'''
Pyroptosis
Type: phenotype
Organism: Homo sapiens
Identifier: SIGNOR-PH105

Curated causal relations that act on it:
- AIM2 inflammasome (complex: AIM2, CASP1, PYCARD) up-regulates Pyroptosis (phenotype) (indirect).
  Evidence (PMID 30166988; Homo sapiens): Once activated by a ligand, inflammasomes lead to the activation of a caspase. Activated caspases allow the release of mature forms of interleukin-1β and interleukin-18 and trigger a specific pro-inflammatory cell death termed pyroptosis. Accumulating data suggest that inflammasomes, mainly NLRP3, NLRP1, and AIM2, are involved in the generation of tissue damage and immune dysfunction after trauma.
- GSDMD (Gasdermin-D) up-regulates Pyroptosis (phenotype) (indirect); regulator modified by cleavage:Asp275.
  Evidence (PMID 26375003): These results establish that proteolytic cleavage at Asp275 in GSDMDis sufficient to instructmammalian cells to undergo pyroptosis
- NLRC4 inflammasome (complex: CASP1, NAIP, NLRC4, PYCARD) up-regulates Pyroptosis (phenotype) (indirect).
  Evidence (PMID 30166988; Homo sapiens): Once activated by a ligand, inflammasomes lead to the activation of a caspase. Activated caspases allow the release of mature forms of interleukin-1β and interleukin-18 and trigger a specific pro-inflammatory cell death termed pyroptosis. Accumulating data suggest that inflammasomes, mainly NLRP3, NLRP1, and AIM2, are involved in the generation of tissue damage and immune dysfunction after trauma.
- NLRP1 inflammasome (complex: CASP1, NLRP1, PYCARD) up-regulates Pyroptosis (phenotype) (indirect).
  Evidence (PMID 30166988; Homo sapiens): Once activated by a ligand, inflammasomes lead to the activation of a caspase. Activated caspases allow the release of mature forms of interleukin-1β and interleukin-18 and trigger a specific pro-inflammatory cell death termed pyroptosis. Accumulating data suggest that inflammasomes, mainly NLRP3, NLRP1, and AIM2, are involved in the generation of tissue damage and immune dysfunction after trauma.
- NLRP3 inflammasome (complex: CASP1, NLRP3, PYCARD) up-regulates Pyroptosis (phenotype) (indirect).
  Evidence (PMID 30166988; Homo sapiens): Once activated by a ligand, inflammasomes lead to the activation of a caspase. Activated caspases allow the release of mature forms of interleukin-1β and interleukin-18 and trigger a specific pro-inflammatory cell death termed pyroptosis. Accumulating data suggest that inflammasomes, mainly NLRP3, NLRP1, and AIM2, are involved in the generation of tissue damage and immune dysfunction after trauma.
Target: RANK ligand

Ligands:
1. Approved drug: denosumab (antibody, binding; pIC50 9.6; human)
2. Approved drug: narlumosbart (antibody, binding; human)
- the compound results in decreased establishment of skin barrier, in Caco-2 Cells (PMID 23668856)
- Quercetin inhibits the reaction [the compound results in decreased establishment of skin barrier], in Caco-2 Cells (PMID 23668856)
- Resveratrol inhibits the reaction [the compound results in decreased establishment of skin barrier], in Caco-2 Cells (PMID 23668856)
- [1-Methyl-3-isobutylxanthine co-treated with Dexamethasone co-treated with the compound co-treated with INS protein] results in increased fat cell differentiation, in Endometrium, Mesenchymal Stem Cells, Cells, Cultured (PMID 28298639)
- [[1-Methyl-3-isobutylxanthine co-treated with Dexamethasone co-treated with the compound co-treated with INS protein] results in increased fat cell differentiation] which results in increased expression of FABP4 mRNA, in Endometrium, Mesenchymal Stem Cells, Cells, Cultured (PMID 28298639)
- [[1-Methyl-3-isobutylxanthine co-treated with Dexamethasone co-treated with the compound co-treated with INS protein] results in increased fat cell differentiation] which results in increased expression of PPARG mRNA, in Endometrium, Mesenchymal Stem Cells, Cells, Cultured (PMID 28298639)
- [[1-Methyl-3-isobutylxanthine co-treated with Dexamethasone co-treated with the compound co-treated with INS protein] results in increased fat cell differentiation] which results in increased lipid droplet formation, in Endometrium, Mesenchymal Stem Cells, Cells, Cultured (PMID 28298639)
- [Dexamethasone co-treated with 1-Methyl-3-isobutylxanthine co-treated with the compound] results in increased fat cell differentiation, in Bone Marrow, Mesenchymal Stem Cells, Cells, Cultured (PMID 30738844)
- [INS protein co-treated with Dexamethasone co-treated with 1-Methyl-3-isobutylxanthine co-treated with the compound] results in increased fat cell differentiation, in Subcutaneous Fat, Cells, Cultured (PMID 28628672)
- the compound results in decreased fatty acid oxidation, in Liver, Cell Line, Tumor, Mitochondria (PMID 32535746)
- [the compound results in decreased fatty acid oxidation] which results in decreased oxidation of Palmitic Acid, in Liver, Cell Line, Tumor, Mitochondria (PMID 32535746)
- ursodoxicoltaurine inhibits the reaction [the compound results in decreased fatty acid oxidation], in Liver, Cell Line, Tumor, Mitochondria (PMID 32535746)
- the compound results in decreased hexokinase activity, in Erythrocytes (PMID 28266800)
- the compound affects histamine secretion mediated by immunoglobulin, in Bronchi (PMID 2445231)
- the compound inhibits the reaction [C5 protein results in increased histamine secretion mediated by immunoglobulin], in Leukocytes (PMID 2409022)
- the compound promotes the reaction [Calcium Ionophores results in increased histamine secretion mediated by immunoglobulin], in Leukocytes (PMID 2409022)
- the compound results in increased histamine secretion mediated by immunoglobulin, in Bronchi (PMID 3966716)
- the compound affects leukocyte chemotaxis, in Leukocytes (PMID 6845886)
- the compound affects lipid biosynthetic process, in Liver, Cell Line, Tumor (PMID 32535746)
- [the compound affects lipid biosynthetic process] which results in increased abundance of Lipids, in Liver, Cell Line, Tumor (PMID 32535746)
- [1-Methyl-3-isobutylxanthine co-treated with Dexamethasone co-treated with the compound co-treated with INS protein] results in increased lipid droplet formation, in Endometrium, Mesenchymal Stem Cells, Cells, Cultured (PMID 28298639)
- [Dexamethasone co-treated with 1-Methyl-3-isobutylxanthine co-treated with the compound] results in increased lipid droplet formation, in Bone Marrow, Mesenchymal Stem Cells, Cells, Cultured (PMID 30738844)
- [INS protein co-treated with Dexamethasone co-treated with 1-Methyl-3-isobutylxanthine co-treated with the compound] results in increased lipid droplet formation, in Subcutaneous Fat, Cells, Cultured (PMID 28628672)
- perfluorooctane sulfonic acid promotes the reaction [[Dexamethasone co-treated with 1-Methyl-3-isobutylxanthine co-treated with the compound] results in increased lipid droplet formation], in Bone Marrow, Mesenchymal Stem Cells, Cells, Cultured (PMID 30738844)
- Rosiglitazone promotes the reaction [[Dexamethasone co-treated with 1-Methyl-3-isobutylxanthine co-treated with the compound] results in increased lipid storage], in Mesenchymal Stem Cells (PMID 30382123)
- 2-aminoethoxydiphenyl borate inhibits the reaction [the compound results in increased mitochondrial calcium ion transmembrane transport], in Caco-2 Cells, Mitochondria (PMID 23022152)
'''
Exercise brief. From beginning to end, the data must be duplicated exactly.

Answer below.
Pyroptosis
Type: phenotype
Organism: Homo sapiens
Identifier: SIGNOR-PH105

Curated causal relations that act on it:
- AIM2 inflammasome (complex: AIM2, CASP1, PYCARD) up-regulates Pyroptosis (phenotype) (indirect).
  Evidence (PMID 30166988; Homo sapiens): Once activated by a ligand, inflammasomes lead to the activation of a caspase. Activated caspases allow the release of mature forms of interleukin-1β and interleukin-18 and trigger a specific pro-inflammatory cell death termed pyroptosis. Accumulating data suggest that inflammasomes, mainly NLRP3, NLRP1, and AIM2, are involved in the generation of tissue damage and immune dysfunction after trauma.
- GSDMD (Gasdermin-D) up-regulates Pyroptosis (phenotype) (indirect); regulator modified by cleavage:Asp275.
  Evidence (PMID 26375003): These results establish that proteolytic cleavage at Asp275 in GSDMDis sufficient to instructmammalian cells to undergo pyroptosis
- NLRC4 inflammasome (complex: CASP1, NAIP, NLRC4, PYCARD) up-regulates Pyroptosis (phenotype) (indirect).
  Evidence (PMID 30166988; Homo sapiens): Once activated by a ligand, inflammasomes lead to the activation of a caspase. Activated caspases allow the release of mature forms of interleukin-1β and interleukin-18 and trigger a specific pro-inflammatory cell death termed pyroptosis. Accumulating data suggest that inflammasomes, mainly NLRP3, NLRP1, and AIM2, are involved in the generation of tissue damage and immune dysfunction after trauma.
- NLRP1 inflammasome (complex: CASP1, NLRP1, PYCARD) up-regulates Pyroptosis (phenotype) (indirect).
  Evidence (PMID 30166988; Homo sapiens): Once activated by a ligand, inflammasomes lead to the activation of a caspase. Activated caspases allow the release of mature forms of interleukin-1β and interleukin-18 and trigger a specific pro-inflammatory cell death termed pyroptosis. Accumulating data suggest that inflammasomes, mainly NLRP3, NLRP1, and AIM2, are involved in the generation of tissue damage and immune dysfunction after trauma.
- NLRP3 inflammasome (complex: CASP1, NLRP3, PYCARD) up-regulates Pyroptosis (phenotype) (indirect).
  Evidence (PMID 30166988; Homo sapiens): Once activated by a ligand, inflammasomes lead to the activation of a caspase. Activated caspases allow the release of mature forms of interleukin-1β and interleukin-18 and trigger a specific pro-inflammatory cell death termed pyroptosis. Accumulating data suggest that inflammasomes, mainly NLRP3, NLRP1, and AIM2, are involved in the generation of tissue damage and immune dysfunction after trauma.
Target: RANK ligand

Ligands:
1. Approved drug: denosumab (antibody, binding; pIC50 9.6; human)
2. Approved drug: narlumosbart (antibody, binding; human)
- the compound results in decreased establishment of skin barrier, in Caco-2 Cells (PMID 23668856)
- Quercetin inhibits the reaction [the compound results in decreased establishment of skin barrier], in Caco-2 Cells (PMID 23668856)
- Resveratrol inhibits the reaction [the compound results in decreased establishment of skin barrier], in Caco-2 Cells (PMID 23668856)
- [1-Methyl-3-isobutylxanthine co-treated with Dexamethasone co-treated with the compound co-treated with INS protein] results in increased fat cell differentiation, in Endometrium, Mesenchymal Stem Cells, Cells, Cultured (PMID 28298639)
- [[1-Methyl-3-isobutylxanthine co-treated with Dexamethasone co-treated with the compound co-treated with INS protein] results in increased fat cell differentiation] which results in increased expression of FABP4 mRNA, in Endometrium, Mesenchymal Stem Cells, Cells, Cultured (PMID 28298639)
- [[1-Methyl-3-isobutylxanthine co-treated with Dexamethasone co-treated with the compound co-treated with INS protein] results in increased fat cell differentiation] which results in increased expression of PPARG mRNA, in Endometrium, Mesenchymal Stem Cells, Cells, Cultured (PMID 28298639)
- [[1-Methyl-3-isobutylxanthine co-treated with Dexamethasone co-treated with the compound co-treated with INS protein] results in increased fat cell differentiation] which results in increased lipid droplet formation, in Endometrium, Mesenchymal Stem Cells, Cells, Cultured (PMID 28298639)
- [Dexamethasone co-treated with 1-Methyl-3-isobutylxanthine co-treated with the compound] results in increased fat cell differentiation, in Bone Marrow, Mesenchymal Stem Cells, Cells, Cultured (PMID 30738844)
- [INS protein co-treated with Dexamethasone co-treated with 1-Methyl-3-isobutylxanthine co-treated with the compound] results in increased fat cell differentiation, in Subcutaneous Fat, Cells, Cultured (PMID 28628672)
- the compound results in decreased fatty acid oxidation, in Liver, Cell Line, Tumor, Mitochondria (PMID 32535746)
- [the compound results in decreased fatty acid oxidation] which results in decreased oxidation of Palmitic Acid, in Liver, Cell Line, Tumor, Mitochondria (PMID 32535746)
- ursodoxicoltaurine inhibits the reaction [the compound results in decreased fatty acid oxidation], in Liver, Cell Line, Tumor, Mitochondria (PMID 32535746)
- the compound results in decreased hexokinase activity, in Erythrocytes (PMID 28266800)
- the compound affects histamine secretion mediated by immunoglobulin, in Bronchi (PMID 2445231)
- the compound inhibits the reaction [C5 protein results in increased histamine secretion mediated by immunoglobulin], in Leukocytes (PMID 2409022)
- the compound promotes the reaction [Calcium Ionophores results in increased histamine secretion mediated by immunoglobulin], in Leukocytes (PMID 2409022)
- the compound results in increased histamine secretion mediated by immunoglobulin, in Bronchi (PMID 3966716)
- the compound affects leukocyte chemotaxis, in Leukocytes (PMID 6845886)
- the compound affects lipid biosynthetic process, in Liver, Cell Line, Tumor (PMID 32535746)
- [the compound affects lipid biosynthetic process] which results in increased abundance of Lipids, in Liver, Cell Line, Tumor (PMID 32535746)
- [1-Methyl-3-isobutylxanthine co-treated with Dexamethasone co-treated with the compound co-treated with INS protein] results in increased lipid droplet formation, in Endometrium, Mesenchymal Stem Cells, Cells, Cultured (PMID 28298639)
- [Dexamethasone co-treated with 1-Methyl-3-isobutylxanthine co-treated with the compound] results in increased lipid droplet formation, in Bone Marrow, Mesenchymal Stem Cells, Cells, Cultured (PMID 30738844)
- [INS protein co-treated with Dexamethasone co-treated with 1-Methyl-3-isobutylxanthine co-treated with the compound] results in increased lipid droplet formation, in Subcutaneous Fat, Cells, Cultured (PMID 28628672)
- perfluorooctane sulfonic acid promotes the reaction [[Dexamethasone co-treated with 1-Methyl-3-isobutylxanthine co-treated with the compound] results in increased lipid droplet formation], in Bone Marrow, Mesenchymal Stem Cells, Cells, Cultured (PMID 30738844)
- Rosiglitazone promotes the reaction [[Dexamethasone co-treated with 1-Methyl-3-isobutylxanthine co-treated with the compound] results in increased lipid storage], in Mesenchymal Stem Cells (PMID 30382123)
- 2-aminoethoxydiphenyl borate inhibits the reaction [the compound results in increased mitochondrial calcium ion transmembrane transport], in Caco-2 Cells, Mitochondria (PMID 23022152)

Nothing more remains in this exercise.